Switzerland - Geneva

Global Meeting of African Palm Workers

Agrofuels at issue (I)

Sue Longley (UITA) and Hemasari Dharmabuni
(UITA - Indonesia)

 

 

The event was held in the framework of the 25th Congress of the IUF and was attended by 30 unionists from Africa, Latin America, Europe and Asia. Agrofuels and the severe restrictions placed on worker unionization were the two main focuses of this global meeting.

 

 

Gerardo Iglesias, IUF regional secretary for Latin America, expressed his concern over the expansion of African palm crops in several countries of the region. “Every hectare of palm devoted to agrofuel production will be a hectare less for food production,” Iglesias pointed out.

 

“During his recent visit to several countries of the region –he went on–, US president George W. Bush declared his support to the production of ethanol, a support that was read by some analysts as an abrupt change in his environmental policy. They could be no further from the truth! Bush disembarked now just as his father did in the Rio de Janeiro Earth Summit in 1992, when he proclaimed: ‘The American way of life is not negotiable’,” the Latin American secretary recalled today.
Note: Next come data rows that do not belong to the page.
# ribonuclease activity

Organism: Mus musculus
Source: miEAA, miRPathDB GO Molecular function mature

microRNAs (4):
mmu-miR-222-3p, mmu-miR-206-3p, mmu-miR-33-5p, mmu-miR-1a-3p
PMC5830721 F5
Homo sapiens, Enrichr library PFOCR Pathways 2023

Study: PMC5830721
Set type: genes read from a pathway figure of a published paper
Resource: https://pfocr.wikipathways.org/

Genes (11):
ALDOA, TEK, TFRC, FRK, STAT3, TLR4, MTOR, KHK, VHL, LDHA, CUL2
Relations of Homo sapiens AIFM3 in MSigDB transcription factor motif sets, through Pathway Commons

AIFM3 has its expression controlled by EBF2; ESRRA; HIF1A; LEF1; MYC; OR5I1; TCF3; TFCP2.
microRNA set: GO0008210 estrogen metabolic process
Species: Homo sapiens
Database: miEAA, miRWalk GO mature

microRNAs (20):
hsa-miR-1226-3p hsa-miR-124-3p hsa-miR-125b-5p hsa-miR-155-5p hsa-miR-16-5p hsa-miR-199a-5p hsa-miR-21-5p hsa-miR-221-3p hsa-miR-26b-5p hsa-miR-27b-3p hsa-miR-32-5p hsa-miR-324-5p hsa-miR-335-5p hsa-miR-340-5p hsa-miR-484 hsa-miR-590-3p hsa-miR-631 hsa-miR-7-5p hsa-miR-769-5p hsa-miR-93-5p
Organism: Homo sapiens
Source: Harmonizome dataset TISSUES Text-mining Tissue Protein Expression Evidence Scores
Set type: tissue
Association: protein-tissue associations from automated text-mining of biomedical literature
Measurement: association by text-mining

Genes (379):
CRYAA, CRYGS, CRYAB, MIP, PSIP1, CRYBB1, AKR1B1, ELANE, FOXE3, GJA8, FGF1, GJA1, TGFB1, GJA3, TGFB2, BFSP2, FYCO1, CRYBB2, FN1, FGF2, MSRB1, CDKN1C, PAX6, CASP3, DNAH8,
PRDX6, GLRX2, PCNA, CRYBA2, ATP2B1, CDC34, CDH1, LENEP, BAX, CDH2, SMAD2, PROX1, TMEM114, DNTT, ABL2, GSR, CRYGD, IGF1, LAMA3, USP35, CAT, ATP2B2, HSF4, FGFR1, AKT1,
UBE2A, ANXA5, LTBP1, SMAD4, MAF, SOX1, GAPDH, JUN, SRP68, ATP2B3, GPX1, DNASE2B, MLEC, SLC16A12, ADAM9, FBN1, INS, CRYBB3, TJP1, SMAD3, SOD2, MMP2, BFSP1, ANO8, PSMD6,
UBE2G2, NHS, UBE2B, MSRA, GPX5, TXN, GPX4, NXNL1, FTL, GPR137B, PEX7, FTH1, HSF2, FOS, CAV1, KEAP1, ILK, GJC1, SPRY1, PALM2AKAP2, PHRF1, BCL2, CARD17P, ASH1L, PRDX3,
TERT, TBK1, METTL3, DMPK, CRYBA4, DECR1, TENT5D, SPARC, AQP5, LOXL1, TBATA, GLRX, CIB2, TGFB3, TGFBR2, ATP2A3, MAFB, NID1, MKLN1, NR3C1, BNIP3L, SLC12A7, ATF4, CETN3, CPSF6,
EPHA2, UBE2H, TP53, ATP11A, WNT8B, CDK5, TF, XRCC1, MSRB3, DNAJB1, PITX3, CAPN10, RPL21, SPRY2, TET1, CRYBA1, CCDC80, FGFR2, LUM, SLC23A1, ANO3, CTRL, SRP72, HSPA4, SLC12A6,
NPRL3, EAF2, MRPL13, DDX39A, LGSN, TGM2, TXNRD1, VCL, SIX3, UBE2D2, ALDH1A1, ENO1, UBE2D4, SHROOM3, CCN2, SNPH, CHKB, UBA52, WIPI1, MAF1, RAC3, RAC1, UBE2E1, UBE2T, MSRB2,
MGST1, AQP3, MMP9, CRYGC, PPP2R1B, PROS1, SEBOX, UBE2G1, GLB1, TGFBR1, UBE2E3, CASP9, EIF2AK3, PARP1, LIM2, AQP12A, NECTIN1, PPP2R2B, GSTA4, ERCC2, ARHGEF25, FGF4, CAPN2, ATG4B, ATF6,
MRTFB, NCK2, SRC, PASK, ITGB4, BCAR1, FOXP2, HK1, AXL, MIOX, CCNDBP1, MGST2, PPP2R1A, KDM5B, TNC, FGFR3, AQP1, SDC2, NQO1, SLC6A6, CRIM1, CCND1, PSMB5, GSTA2, GSTA1,
CD44, ANO6, CDKN1B, ADGRL3, TGM1, NKD1, KLF6, HSPB1, SLC2A14, ASPH, ETNK1, NRL, STAT1, CELF2, MMUT, NUMA1, PIKFYVE, UBE2L3, ATG3, TEN1, PPP2CB, CALM3, CALM2, CUL1, H2AC14,
H2AC7, CALM1, H2AC12, H2AJ, SOX3, ACP3, MACROH2A2, H2AC17, H2AB2, DNMT1, H2AB1, H2AZ2, IL1A, H2AC11, CRYZ, MIR26B, GADD45A, BCAR3, PYCR1, AQP10, PPP1CB, FOXO4, H2AC4, H2AC8, NOG,
BNC1, ITGA3, GSTA3, STK39, FLVCR2, TGS1, SFRP2, KRT3, ITGB8, PLA2G4A, POMP, WNT8A, AQP11, ITGB6, KLK15, BCL2L1, CDC42, AGPS, TXNIP, MACROH2A1, FBN2, SCRIB, NBN, THBS1, SMARCA5,
DNM2, IDO1, KRT8, UBE2I, HMOX1, ADAM23, ITGB1, MLXIPL, ITGB7, ARHGDIA, H2AX, DFFA, PANX1, HIPK2, MBTPS2, PPP1CA, CA2, MEIS2, PXDN, CDK8, SMAD7, SLC1A7, SPAG7, KCNN4, ZEB2,
HMGA1, GLO1, AQP4, PTTG1, PLEC, VIM, MIRLET7C, MIR184, BIN3, ANKRD1, PCYT1A, GDF15, GRAP2, MIR31, ACOT7, MIR222, SPPL3, CHKA, RYR1, HPGDS, NPTXR, NPR3, TPT1, UBB, HIVEP1,
MYC, AREG, TPI1, GSS, YY1, MBNL1, SIX5, HEPH, WNT3A, DAXX, SLC7A11, KCNN3, CD74, EGFR, FPR1, CD6, SERPINH1, NLE1, ITGA5, NPPC, PDGFRB, ANXA2, LMNA, PTGER4, CDK2,
ITGA6, CAST, CALD1, PDGFRA

Gene set: lens epithelium
Cuboidal epithelium covering the lens. (BRENDA Tissue and Enzyme Source Ontology, BTO_0001873)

And he added that on “January 31, 2006, George W. Bush declared that ‘the United States must act now to reduce its dependence on foreign sources of energy. Keeping America competitive requires affordable energy: America is addicted to oil, which is often imported from unstable parts of the world…’.”

 

Iglesias denounced that “If the North succeeds in its plans, our territory will be turned into a great supplier of cheap fuel for its ‘self-sufficient’ population: the 250 million vehicles the United States has. The future, according to the new policies of the empire, will expand the stretches of green deserts, it will intensify the model of unmanned agriculture, and it will deal a deathblow to our peoples’ right to food sovereignty,” he concluded.

 

Hemasari Dharmabuni, of IUF Indonesia, discussed in turn the social and environmental consequences of industrial oil palm farming. “The intensive use of agrotoxic substances, specially the use of Paraquat or GramoxoneHemasari pointed out–, produced by the transnational corporation Syngenta, is affecting the health of millions of workers.”

 

Hemasari cited a report by the Pesticide Action Network (PAN), in which a Malaysian worker recounts that “When I started handling pesticides I began suffering headaches.... In particular, when I used Gramoxone, I would get nose bleeds. I often had severe pains on the left side of my stomach.”

 

The Indonesian leader also warned that “This situation is even more critical if we take into consideration that the migrant worker population is very significant in Malaysia.”